Bylaw 4 also prohibited disorderly conduct at Huntsville public meetings, on village streets or other public places. Gambling and prostitution, already offences under criminal law and beyond municipal jurisdiction, were nevertheless reinforced by village councillors prohibiting anyone from keeping “a gambling house” or “a house of ill fame” or “allowing gambling on his or her premises” or harbouring “persons of bad character.”
Showing one’s body in the community commons could amount to “indecent exposure” under Canada’s criminal law. However, cleanliness being “next to godliness” in the ranking of Christian virtues and pragmatic councillors also understanding that washing counteracted the era’s nauseating body odours, they masterfully crafted an “expedient and necessary” measure to allow public bathing under the cover of darkness. “No person shall indecently expose his or her person by bathing or washing near any public highway between the hours of 7 o’clock in the morning and 8 o’clock in the evening,” making skinny dipping at dawn and naked bathing parties at night popular with Muskokans.
FIRST TOWN COUNCILLORS
IN GRAVENHURST
Booming Gravenhurst achieved village status in 1878 and was incorporated as a town within the decade.

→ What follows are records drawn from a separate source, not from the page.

Steps of a mouse lipid pathway (LIPID MAPS):

Start: 3-ketosphinganine [3-dehydrosphinganine] (C18H37NO2), LMSP01020002, formed by Sptlc1, Sptlc2
1. 3-ketosphinganine => Sphinganine (C18H39NO2), LMSP01020001; enzyme: Fvt1
2. Sphinganine => Dihydroceramide [N-acyl-sphinganine], LMSP02020000; enzyme: Lass1, Lass2, Lass3, Lass4, Lass5, Lass6
3. Dihydroceramide => Ceramide [N-acyl-sphing-4-enine], LMSP02010000; enzyme: Degs1, Degs2

The entry described above is Biosynthesis of Ceramide.
CCNE2: pathway-derived functional interactions
Reactome functional interaction network. Organism: Homo sapiens.

CCNE2 acts on [activation] TP73.
CCNE2 acts on [catalysis, same complex, shared input] RPS27A, UBA52, UBB, UBC.
CCNE2 acts on [catalysis] CDC6.
CCNE2 inhibits (-) [inhibition, same complex, shared input] RB1.
CCNE2 inhibits (-) [inhibition] E2F2, E2F3, TFDP1, TFDP2.
CCNE2 inhibits (-) and is acted on by [expression control, inhibition] E2F1.
CCNE2 is acted on by [catalysis, same complex, shared input] CUL1.
CCNE2 is acted on by [catalysis] ADRM1, CDC25A, PRKN, PSMA1, PSMA2, PSMA3, PSMA4, PSMA5, PSMA6, PSMA7, PSMB1, PSMB10, PSMB2, PSMB3, PSMB4, PSMB5, PSMB6, PSMB7, PSMC1, PSMC2, PSMC3, PSMC4, PSMC5, PSMC6, PSMD1, PSMD11, PSMD12, PSMD13, PSMD14, PSMD2, PSMD3, PSMD6, PSMD7, PSMD8, SEM1.
CCNE2 is functionally linked, without direction, to [same complex, same reaction] CDKN1A, CDKN1B.
CCNE2 is functionally linked, without direction, to [same complex, shared input] CDK2, CKS1B, SKP1, SKP2.
CCNE2 is functionally linked, without direction, to [same complex] CDK1.
CCNE2 is functionally linked, without direction, to [same reaction] CCND1, CCND2, CCND3, CDK4, CDK6.
Curated chemical-gene interactions, Comparative Toxicogenomics Database
Organism: Homo sapiens

Effects on cell and tissue processes:
- the compound analog inhibits the reaction [2-chloro-5-nitrobenzanilide inhibits the reaction [[1-Methyl-3-isobutylxanthine co-treated with Dexamethasone co-treated with INS protein] results in increased fat cell differentiation]], in 3T3-L1 Cells (PMID 28528971)
- the compound analog inhibits the reaction [TNF protein inhibits the reaction [[1-Methyl-3-isobutylxanthine co-treated with Dexamethasone co-treated with INS protein] results in increased fat cell differentiation]], in 3T3-L1 Cells (PMID 28528971)
- the compound analog promotes the reaction [[1-Methyl-3-isobutylxanthine co-treated with Dexamethasone co-treated with INS protein] results in increased fat cell differentiation], in 3T3-L1 Cells (PMID 28528971)

Compound: 4'-methoxychalcone (MeSH C097470)
Ortholog: lycopene cyclase CruA
KEGG ortholog K14605
Symbol: cruA
EC: 5.5.1.19

Reactions catalysed:
* gamma-Carotene <=> beta-Carotene (R03824)
* Lycopene <=> gamma-Carotene (R05341)

Pathways:
* Carotenoid biosynthesis (map00906)
* Metabolic pathways (map01100)
* Biosynthesis of secondary metabolites (map01110)

Modules:
* Zeaxanthin biosynthesis, lycopene => beta-carotene => zeaxanthin (M01045)

Functional classification:
* Enzymes > 5. Isomerases > 5.5  Intramolecular lyases > 5.5.1  Intramolecular lyases (only sub-subclass identified to date) > 5.5.1.19  lycopene beta-cyclase

Genes in model organisms:
* Synechocystis sp. PCC 6803: sll0147

References:
* Maresca JA et al. Identification of a fourth family of lycopene cyclases in photosynthetic bacteria. Proc Natl Acad Sci U S A 104:11784-9 (2007) doi:10.1073/pnas.0702984104
Regulon: SO0072 regulon
Species: Shewanella frigidimarina NCIMB 400
Database: RegPrecise 3
Biological process: Hypothetical ABC transporter
Regulator family: GntR/Others
Regulator locus tag: Sfri_3976
Regulog: SO0072 - Shewanellaceae
Regulator type: Transcription factor
Regulation mode: repressor
Size: 7 genes in 2 operons
Method: comparative genomics reconstruction; positions are relative to the first gene's start codon

Regulated operons:
- SO0072-SO0073-SO0074. Site: TGTATCAATGTATTAATACA at -34 (score 7.1). Genes: SO0072 (Sfri_3976): Transcriptional regulator, GntR family, YtrA subfamily; SO0073 (Sfri_3975): ABC transporter, ATP-binding protein; SO0074 (Sfri_3974): ABC transporter permease protein.
- PF00561-COG4555-COG1668-SO0068. Site: TGTATTAATACATTGATACA at -80 (score 7.1). Genes: PF00561 (Sfri_3977): Hydrolase, alpha/beta hydrolase fold family; COG4555 (Sfri_3978): Putative ABC-type Na+ transport system, ATPase component; COG1668 (Sfri_3979): Predicted ABC-type Na+ efflux pump, permease component; SO0068 (Sfri_3980): hypothetical protein.
ZNF266 (zinc finger protein 266)
Homo sapiens, CollecTRI2

Regulator class: DNA-binding transcription factor
Content: signed links from curated resources and from text mining of abstracts (ExTRI2); counts in brackets are statements of an increase or a decrease

Activated targets (1):
- BDNF (brain derived neurotrophic factor): ExTRI2 (2 up, 0 down); PMID 34746842
MNXR155080: CDP-diacylglycerol: myo-inositol 3-phosphatidyl transferase (16:1(9Z)/20:5(5Z,8Z,11Z,14Z,17Z))

Reaction: CDP-1,2-diacyl-sn-glycerol(16:1(9Z)/20:5(5Z,8Z,11Z,14Z,17Z)) (MNXM1092661) + myo-inositol (MNXM1105941) = Phosphatidylinositol(16:1(9Z)/20:5(5Z,8Z,11Z,14Z,17Z)) (MNXM1093615) + CMP (MNXM1103302)
Not balanced or not checked.
Compounds:
- CDP-1,2-diacyl-sn-glycerol(16:1(9Z)/20:5(5Z,8Z,11Z,14Z,17Z)) (MNXM1092661; biggM:cdp12dgr1619Z205n3)
- myo-inositol (MNXM1105941; chebi:17268), C6H12O6, charge 0, SMILES O[C@H]1[C@H](O)[C@@H](O)[C@H](O)[C@@H](O)[C@H]1O
- Phosphatidylinositol(16:1(9Z)/20:5(5Z,8Z,11Z,14Z,17Z)) (MNXM1093615; biggM:pail1619Z205n3)
- CMP (MNXM1103302; chebi:60377), C9H12N3O8P, charge -2, SMILES NC1=NC(=O)N([C@@H]2O[C@H](COP(=O)([O-])[O-])[C@@H](O)[C@H]2O)C=C1

The same reaction in each source database:
- BiGG CDIPT_HDE_EPA_c (CDP-diacylglycerol: myo-inositol 3-phosphatidyl transferase (16:1(9Z)/20:5(5Z,8Z,11Z,14Z,17Z))): CMP C9H12N3O8P + H+ + Phosphatidylinositol(16:1(9Z)/20:5(5Z,8Z,11Z,14Z,17Z)) = Myo-Inositol + CDP-1,2-diacyl-sn-glycerol(16:1(9Z)/20:5(5Z,8Z,11Z,14Z,17Z))
An enzyme

Reaction:
(1) acetyl-CoA + an N-terminal-L-methionyl-L-leucyl-[protein] = an N-terminal-Nalpha-acetyl-L-methionyl-L-leucyl-[protein] + CoA
(2) acetyl-CoA + an N-terminal-L-methionyl-L-isoleucyl-[protein] = an N-terminal-Nalpha-acetyl-L-methionyl-L-isoleucyl-[protein] + CoA
(3) acetyl-CoA + an N-terminal-L-methionyl-L-phenylalanyl-[protein] = an N-terminal-Nalpha-acetyl-L-methionyl-L-phenylalanyl-[protein] + CoA
(4) acetyl-CoA + an N-terminal-L-methionyl-L-tryptophyl-[protein] = an N-terminal-Nalpha-acetyl-L-methionyl-L-tryptophyl-[protein] + CoA
(5) acetyl-CoA + an N-terminal-L-methionyl-L-tyrosyl-[protein] = an N-terminal-Nalpha-acetyl-L-methionyl-L-tyrosyl-[protein] + CoA

Substrates:
acetyl-CoA; N-terminal-L-methionyl-L-leucyl-[protein]; N-terminal-L-methionyl-L-isoleucyl-[protein]; N-terminal-L-methionyl-L-phenylalanyl-[protein]; N-terminal-L-methionyl-L-tryptophyl-[protein]; N-terminal-L-methionyl-L-tyrosyl-[protein]

Products:
N-terminal-Nalpha-acetyl-L-methionyl-L-leucyl-[protein]; CoA; N-terminal-Nalpha-acetyl-L-methionyl-L-isoleucyl-[protein]; N-terminal-Nalpha-acetyl-L-methionyl-L-phenylalanyl-[protein]; N-terminal-Nalpha-acetyl-L-methionyl-L-tryptophyl-[protein]; N-terminal-Nalpha-acetyl-L-methionyl-L-tyrosyl-[protein]

This enzyme is N-terminal methionine Nalpha-acetyltransferase NatC.
EC 2.3.1.256
Class: Transferases > Acyltransferases > Transferring groups other than aminoacyl groups
Systematic name: acetyl-CoA:N-terminal-Met-Leu/Ile/Phe/Trp/Tyr-[protein] Met Nalpha-acetyltransferase
Also called: NAA30 (gene name); NAA35 (gene name); NAA38 (gene name); MAK3 (gene name); MAK10 (gene name); MAK31 (gene name)

Comment:
N-terminal-acetylases (NATs) catalyse the covalent attachment of an acetyl moiety from acetyl-CoA to the free alpha-amino group at the N-terminus of a protein. This irreversible modification neutralizes the positive charge at the N-terminus and makes the N-terminal residue larger and more hydrophobic, and may also play a role in membrane targeting and gene silencing. The NatC complex is found in all eukaryotic organisms, and specifically targets N-terminal L-methionine residues attached to bulky hydrophobic residues at the second position, including Leu, Ile, Phe, Trp, and Tyr residues.

Orthologs:
N-alpha-acetyltransferase 30 (NAA30, MAK3, K00670): human NAA30; budding yeast MAK3; Arabidopsis ATMAK3

History:
EC 2.3.1.256 created 1989 as EC 2.3.1.88, part transferred 2016 to EC 2.3.1.256

References:
Polevoda B and Sherman F. NatC Nalpha-terminal acetyltransferase of yeast contains three subunits, Mak3p, Mak10p, and Mak31p. J Biol Chem 276:20154-9 (2001) PMID:11274203
Polevoda B and Sherman F. Composition and function of the eukaryotic N-terminal acetyltransferase subunits. Biochem Biophys Res Commun 308:1-11 (2003) PMID:12890471
Pesaresi P et al. Cytoplasmic N-terminal protein acetylation is required for efficient photosynthesis in Arabidopsis. Plant Cell 15:1817-32 (2003) PMID:12897255
Wenzlau JM et al. Embryonic growth-associated protein is one subunit of a novel N-terminal acetyltransferase complex essential for embryonic vascular development. Circ Res 98:846-55 (2006) PMID:16484612
Starheim KK et al. Knockdown of human N alpha-terminal acetyltransferase complex C leads to p53-dependent apoptosis and aberrant human Arl8b localization. Mol Cell Biol 29:3569-81 (2009) PMID:19398576
Leow, J.L.; Baron, R.; Casey, P.J.; Go, M.L. Quantitative structure-activity relationship (QSAR) of indoloacetamides as inhibitors of human isoprenylcysteine carboxyl methyltransferase (2007), Bioorg. Med. Chem. Lett., 17, 1025-1032.
Organisms: Homo sapiens
Inhibitors (-): good inhibitory activity is determined largely by the characteristics of the substituent attached to the indole nitrogen, which should be a lipophilic residue with fairly wide dimensions. In contrast, the substituted phenyl ring attached to the indole ring must be of limited dimensions and lipophilicity
Application: analysis (approaches to establish the quantitative structureactivity relationship of indoloacetamides as inhibitors of ICMT)
Names used: Icmt; isoprenylcysteine carboxyl methyltransferase

Anderson, J.L.; Henriksen, B.S.; Gibbs, R.A.; Hrycyna, C.A. The isoprenoid substrate specificity of isoprenylcysteine carboxylmethyltransferase: development of novel inhibitors (2005), J. Biol. Chem., 280, 29454-29461.
Organisms: Homo sapiens, Saccharomyces cerevisiae
Substrates and products: S-adenosyl-L-methionine + N-acetyl-S-(3-(3-methylbut-2-enyl)-7,11-dimethyldodeca-2Z,6E,10-trien-1-yl)-L-cysteine -> S-adenosyl-L-homocysteine + N-acetyl-S-(3-(3-methylbut-2-enyl)-7,11-dimethyldodeca-2Z,6E,10-trien-1-yl)-L-cysteine methyl ester (relatively good substrate for the human Icmt enzyme) [Homo sapiens]; S-adenosyl-L-methionine + N-acetyl-S-farnesyl-L-cysteine -> S-adenosyl-L-homocysteine + N-acetyl-S-farnesyl-L-cysteine methyl ester (isoprenoid moiety as a key substrate recognition element for Icmt) [Homo sapiens, Saccharomyces cerevisiae]
Inhibitors (-): N-Acetyl-S-(3-(3-methylbut-2-enyl)-5-(4-phenyl)phenylpent-2Z-en-1-yl)-L-cysteine (shows a mix of competitive and uncompetitive inhibition) [Homo sapiens, Saccharomyces cerevisiae]; N-acetyl-S-(3-(3-methylbut-2-enyl)-7,11-dimethyldodeca-2Z,6E,10-trien-1-yl)-L-cysteine (competitive inhibitor of overexpressed yeast Icmt) [Saccharomyces cerevisiae]
Ki: 0.0171 mM for N-acetyl-S-(3-(3-methylbut-2-enyl)-7,11-dimethyldodeca-2Z,6E,10-trien-1-yl)-L-cysteine [Saccharomyces cerevisiae]; 0.0354 mM for N-Acetyl-S-(3-(3-methylbut-2-enyl)-5-(4-phenyl)phenylpent-2Z-en-1-yl)-L-cysteine (competitive inhibition) [Saccharomyces cerevisiae]; 0.1193 mM for N-Acetyl-S-(3-(3-methylbut-2-enyl)-5-(4-phenyl)phenylpent-2Z-en-1-yl)-L-cysteine (competitive inhibition) [Homo sapiens]; 0.3772 mM for N-Acetyl-S-(3-(3-methylbut-2-enyl)-5-(4-phenyl)phenylpent-2Z-en-1-yl)-L-cysteine (uncompetitive inhibition) [Homo sapiens]; 0.6144 mM for N-Acetyl-S-(3-(3-methylbut-2-enyl)-5-(4-phenyl)phenylpent-2Z-en-1-yl)-L-cysteine (uncompetitive inhibition) [Saccharomyces cerevisiae]
Localisation: membrane [Homo sapiens, Saccharomyces cerevisiae]
Cloning: His-Ste14p, which encodes Ste14p with a 10 x histidine tag followed by a triply iterated myc epitope repeat at the N terminus under the constitutive control of the phosphoglycerate kinase promoter, overexpressed in Saccharomyces cerevisiae [Saccharomyces cerevisiae]; into the pCHH10m3N vector, overexpressed in Saccharomyces cerevisiae [Homo sapiens]
Application: medicine (inhibition of the enzyme results in Ras mislocalization and loss of cellular transformation ability, making it an attractive and novel anticancer target) [Homo sapiens, Saccharomyces cerevisiae]
Names used: Icmt [Homo sapiens]; isoprenylcysteine carboxylmethyltransferase [Homo sapiens, Saccharomyces cerevisiae]; Ste14p [Saccharomyces cerevisiae]

Winter-Vann, A.M.; Baron, R.A.; Wong, W.; dela Cruz, J.; York, J.D.; Gooden, D.M.; Bergo, M.O.; Young, S.G.; Toone, E.J.; Casey, P.J. A small-molecule inhibitor of isoprenylcysteine carboxyl methyltransferase with antitumor activity in cancer cells (2005), Proc. Natl. Acad. Sci. USA, 102, 4336-4341.
Organisms: Homo sapiens
Substrates and products: S-adenosyl-L-methionine + N-acetyl-S-farnesyl-L-cysteine -> S-adenosyl-L-homocysteine + N-acetyl-S-farnesyl-L-cysteine methyl ester
Inhibitors (-): cysmethynil (most potent time-dependent inhibitor, inhibition of cell growth in an Icmt-dependent fashion)
Source tissue: colonic cancer cell line
Application: medicine (development of Icmt inhibitors as another approach to anticancer drug development)
Names used: Icmt; isoprenylcysteine carboxyl methyltransferase

Cushman, I.; Casey, P.J. Role of isoprenylcysteine carboxylmethyltransferase-catalyzed methylation in Rho function and migration (2009), J. Biol. Chem., 284, 27964-27973.
Organisms: Homo sapiens
Natural substrates and products: inhibition of Icmt significantly decreases the activation of both RhoA and Rac1 involving Rho GDP-dissociation inhibitor, RhoGDI, overview. Icmt inhibition impairs RhoGTPase activation
Substrates and products: S-adenosyl-L-methionine + N-biotinyl-S-farnesyl-L-cysteine -> S-adenosyl-L-homocysteine + N-biotinyl-S-farnesyl-L-cysteine methyl ester
Cofactors: S-adenosyl-L-methionine
Inhibitors (-): 1-octyl-5-(3-methylphenyl)-1H-indole (a cysmethynil analogue); cysmethynil (specific inhibitor, is also able to inhibit Ras-mediated signaling, cell growth, and oncogenesis, and it affects cell adhesion and cell spreading)
Function: metabolism (methylation of the C-terminus by Icmt is the final step in the prenylation pathway. The prenylation pathway consists of three enzymatic steps, the final processed protein is isoprenoid modified and methylated on the C-terminal cysteine. This protein modification pathway plays a significant role in cancer biology because many oncogenic proteins undergo prenylation)
Source tissue: breast cancer cell; MDA-MB-231 cell
Variants: enzyme knockout by siRNA in MDA-MB 231 cells, phenotype, overview
Names used: Icmt; isoprenylcysteine carboxylmethyltransferase

Buchanan, M.S.; Carroll, A.R.; Fechner, G.A.; Boyle, A.; Simpson, M.; Addepalli, R.; Avery, V.M.; Hooper, J.N.; Cheung, T.; Chen, H.; Quinn, R.J. Aplysamine 6, an alkaloidal inhibitor of isoprenylcysteine carboxyl methyltransferase from the sponge Pseudoceratina sp. (2008), J. Nat. Prod., 71, 1066-1067.
Organisms: Pseudoceratina sp., Pseudoceratina sp. 1247
Substrates and products: isoprenylcysteine carboxyl methyltransferase methylates the carboxyl-terminal isoprenylcysteine of CAAX proteins [Pseudoceratina sp., Pseudoceratina sp. 1247]
Inhibitors (-): aplysamine 6 (i.e. (2E)-N-{2-[4-(3-aminopropoxy)-3,5-dibromophenyl]ethyl}-3-(3-bromo-4-methoxyphenyl)acrylamide) [Pseudoceratina sp.]
Names used: Icmt [Pseudoceratina sp.]; isoprenylcysteine carboxyl methyltransferase [Pseudoceratina sp.]
  Function: Involved in the biosynthesis of pyridine alkaloid natural products, leading mainly to the production of anabasine, anatabine, nicotine and nornicotine, effective deterrents against herbivores with antiparasitic and pesticide properties (neurotoxins); nornicotine serves as the precursor in the synthesis of the carcinogen compound N'-nitrosonornicotine (NNN) (PubMed:31276744, PubMed:34095742, PubMed:8038607). Methyltransferase that mediates the conversion of putrescine to N-methylputrescine (PubMed:8038607, PubMed:9620262). Promotes leaves ripening (PubMed:34095742).
  Evidence for the pathway: experimental (PMID:8038607)
Member: Putrescine N-methyltransferase 2, gene PMT2, UniProt Q9SEH7, EC 2.1.1.53
  putrescine + S-adenosyl-L-methionine = N-methylputrescine + S-adenosyl-L-homocysteine + H(+) [RHEA:15037]
  Evidence for the pathway: curator inference
Member: Putrescine N-methyltransferase 3, gene PMT3, UniProt Q9SEH5, EC 2.1.1.53
  putrescine + S-adenosyl-L-methionine = N-methylputrescine + S-adenosyl-L-homocysteine + H(+) [RHEA:15037]
  Evidence for the pathway: curator inference
Member: Putrescine N-methyltransferase 4, gene PMT4, UniProt Q9SEH4, EC 2.1.1.53
  putrescine + S-adenosyl-L-methionine = N-methylputrescine + S-adenosyl-L-homocysteine + H(+) [RHEA:15037]
  Evidence for the pathway: curator inference
Member: Quinolinate phosphoribosyltransferase [decarboxylating] 1a, gene QPT1a, UniProt A0A1S4D475, EC 2.4.2.19
  quinolinate + 5-phospho-alpha-D-ribose 1-diphosphate + 2 H(+) => nicotinate beta-D-ribonucleotide + CO2 + diphosphate [RHEA:12733] PMID:23953973, PMID:25582664
  Evidence for the pathway: curator inference (PMID:23953973, PMID:25582664)
Member: Quinolinate phosphoribosyltransferase [decarboxylating] 1b, gene QPT1b, UniProt A0A1S4DF18, EC 2.4.2.19
  quinolinate + 5-phospho-alpha-D-ribose 1-diphosphate + 2 H(+) => nicotinate beta-D-ribonucleotide + CO2 + diphosphate [RHEA:12733] PMID:23953973, PMID:25582664
  Function: Involved in the biosynthesis of pyridine alkaloid natural products, leading mainly to the production of anabasine, anatabine, nicotine and nornicotine, effective deterrents against herbivores with antiparasitic and pesticide properties (neurotoxins); nornicotine serves as the precursor in the synthesis of the carcinogen compound N'-nitrosonornicotine (NNN) (Probable) (PubMed:31276744). Involved in the catabolism of quinolinic acid (QA) (Probable).
  Evidence for the pathway: curator inference (PMID:23953973, PMID:25582664)
Member: Quinolinate phosphoribosyltransferase [decarboxylating] 2a, mitochondrial, gene QPT2a, UniProt A0A1S4DFD3, EC 2.4.2.19
  quinolinate + 5-phospho-alpha-D-ribose 1-diphosphate + 2 H(+) => nicotinate beta-D-ribonucleotide + CO2 + diphosphate [RHEA:12733] PMID:22525250, PMID:23953973, PMID:25582664
  Location: Mitochondrion
  Evidence for the pathway: curator inference (PMID:22525250, PMID:23953973, PMID:25582664)
Member: Quinolinate phosphoribosyltransferase [decarboxylating] 2b, mitochondrial, gene QPT2b, UniProt A0A1S4CL59, EC 2.4.2.19
  quinolinate + 5-phospho-alpha-D-ribose 1-diphosphate + 2 H(+) => nicotinate beta-D-ribonucleotide + CO2 + diphosphate [RHEA:12733] PMID:22525250, PMID:23953973, PMID:25582664
Organism: Bacillus subtilis 168
Source: DBTBS 4.1

Genes
Genes Synonyms Direction Genome position Function COG ID
recU jopB + 2340802..2341422 COG3331R
ponA
+ 2341444..2344188 COG0744M

Operon evidence: lacZ transcriptional fusions
Reference: Popham DL & Setlow P (1995), Genbank L47838

Promoters

No Data

Terminator

Terminator sequence Absolute position Position from stop codon Free energy [kcal/mol] Downstream of
AAAAAGCCGTCACCTTTGGGGTGATGGCTTTTTTGGTACACAA
     >>>>>>>>>>   <<<<<<<<<<
2344197..2344219
9..31
-18.6
ponA

Regulated operon: recU-ponA
Compound: Lactucin
KEGG compound C09489

[Properties]
- Formula: C15H16O5
- Exact mass: 276.0998
- Mol weight: 276.28

[Classification]
- Phytochemical compounds > Terpenoids > Sesquiterpenoids (C15) > Guaianolide

[Cross-references]
- CAS: 1891-29-8
- PubChem: 11680
- KNApSAcK: C00003311
- NIKKAJI: J336.202G
EC 1.8.4.12: peptide-methionine (R)-S-oxide reductase (BRENDA) (part 4 of 7)
Crystal structure in Neisseria meningitidis: selenomethionine-substituted peptide methionine sulfoxide reductase B domain, hanging drop vapour diffusion method in multiwell tissue-culture plates, 0.004 ml protein solution containing 75 mg/ml protein in 50 mM Tris-HCl, pH 8.0, mixed with 0.004 ml precipitant solution at 20°C, 3 days, X-ray diffraction structure determination and analysis at 1.8 A resolution [Kauffmann 2002]; batch method, using 30% PEG 400, 0.1 M Tris-HCl (pH 8.5), and 0.2 M Na-citrate [Ranaivoson 2009]
Cloning in Neisseria meningitidis: overexpression of wild-type and mutant enzymes in Escherichia coli [Olry 2002]; overexpression of the MsrB domain in Escherichia coli, strain B834(DE3) produces a selenomethionine-substituted MsrB [Kauffmann 2002]; expression of wild-type and mutant enzymes in Escherichia coli [Olry 2004]; genes msrB and msrA, EC 1.8.4.11, are translationally fused [Ezraty 2005]; expression in Escherichia coli [Neiers 2007]
Purification in Neisseria meningitidis: recombinant MsrB domain from Escherichia coli [Kauffmann 2002]
Names used in Neisseria meningitidis: methionine sulfoxide reductase [Olry 2002, Weissbach 2005, Ezraty 2005, Boschi-Muller 2005]; MsrB [Olry 2002, Olry 2004, Ezraty 2005, Boschi-Muller 2005, Kauffmann 2005, Olry 2005, Neiers 2007, Ranaivoson 2009]; PilB [Olry 2002, Kauffmann 2002, Boschi-Muller 2005, Olry 2005]; MSR [Kauffmann 2002, Weissbach 2005]; peptide methionine sulfoxide reductase [Kauffmann 2002]; methionine sulfoxide reductase B [Olry 2004, Neiers 2007, Ranaivoson 2009]; MsrA/B (bifunctional enzyme: EC 1.8.4.11/EC 1.8.4.12) [Weissbach 2005]; peptide methionine sulfoxide reductase type B [Kauffmann 2005]; methionine-R-sulfoxide reductase B [Olry 2005]; MsrA/B (bifunctional enzyme EC 1.8.4.11/EC 1.8.4.12) [Boschi-Muller 2008]; MsrA/MsrB (bifunctional enzyme EC 1.8.4.11/EC 1.8.4.12) [Kim 2007]; PilB protein (bifunctional enzyme EC 1.8.4.11/1.8.4.12) [Quinternet 2008]
Pathway figure: Schematic of G-protein G subunit translocation embedded motif that regulates GPCR-induced calcium oscillation
Paper: A G-Protein Subunit Translocation Embedded Network Motif Underlies GPCR Regulation of Calcium Oscillations. Lopamudra Giri, et al. Biophys J. 2014 Jul 1;107(1):242-254. PMC4119271, F8

Caption: Schematic of G-protein γ subunit translocation embedded motif that regulates GPCR-induced calcium oscillation. Presence of two γ subunit types with different translocation rates is assumed. In the signaling pathway the positive and negative feedbacks yield sustained oscillations similar to the inductor and capacitor in a RLC circuit. The translocation of the βγ subunit offers resistance to the oscillations, which dampens the response analogous to the electrical circuit. To see this figure in color, go online.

Following May 1887 celebrations, councillors ensured during that hectic summer that events got scheduled, permits were issued and Gravenhurst’s busy sawmills, rimming Muskoka Bay, gave the town the nickname “sawdust city” and most buildings were of wood.
Then overnight, on September 21-22 of that year, town councillors’ agendas were suddenly transformed. As far away as Manhattan, a city paper, carrying “all the news that’s fit to print,” reported that Gravenhurst’s entire business section had been turned to ashes. “Aided by a strong north wind,” said the New York Times, “Main Street was completely swept. Every business place in the town was destroyed, and fully 50 families are without food and shelter.”
The fire started around midnight in a foundry, when workers were absent and townspeople slept. Most buildings were of wood and built close together. A strong north wind spread the flames fast. Someone began ringing the fire bell furiously at 1 a.m. The Gravenhurst fire department’s engine failed. By the time Bracebridge firemen arrived with their equipment by train, the devastation had claimed its trophy, the heart of Muskoka’s senior community.
Support poured in from all quarters. Numerous financial donations appeared, including from Bracebridge and Orillia councils. Gravenhurst council set up an emergency committee to co-ordinate the aid and deal with immediate necessities. On September 24, as Gravenhurst historian Cecil Porter detailed, Mayor John Harvey summoned Gravenhurst’s council to assess the damage, review mistakes that contributed to the devastation and make plans. To resume business activity, council permitted immediate construction of wooden structures on a temporary basis only. New fire regulations were imposed, with a code for construction requiring brick or stone, tin to shingle roofs and shed sides.
Whatever the era, fate can reorder a council’s agenda and priorities.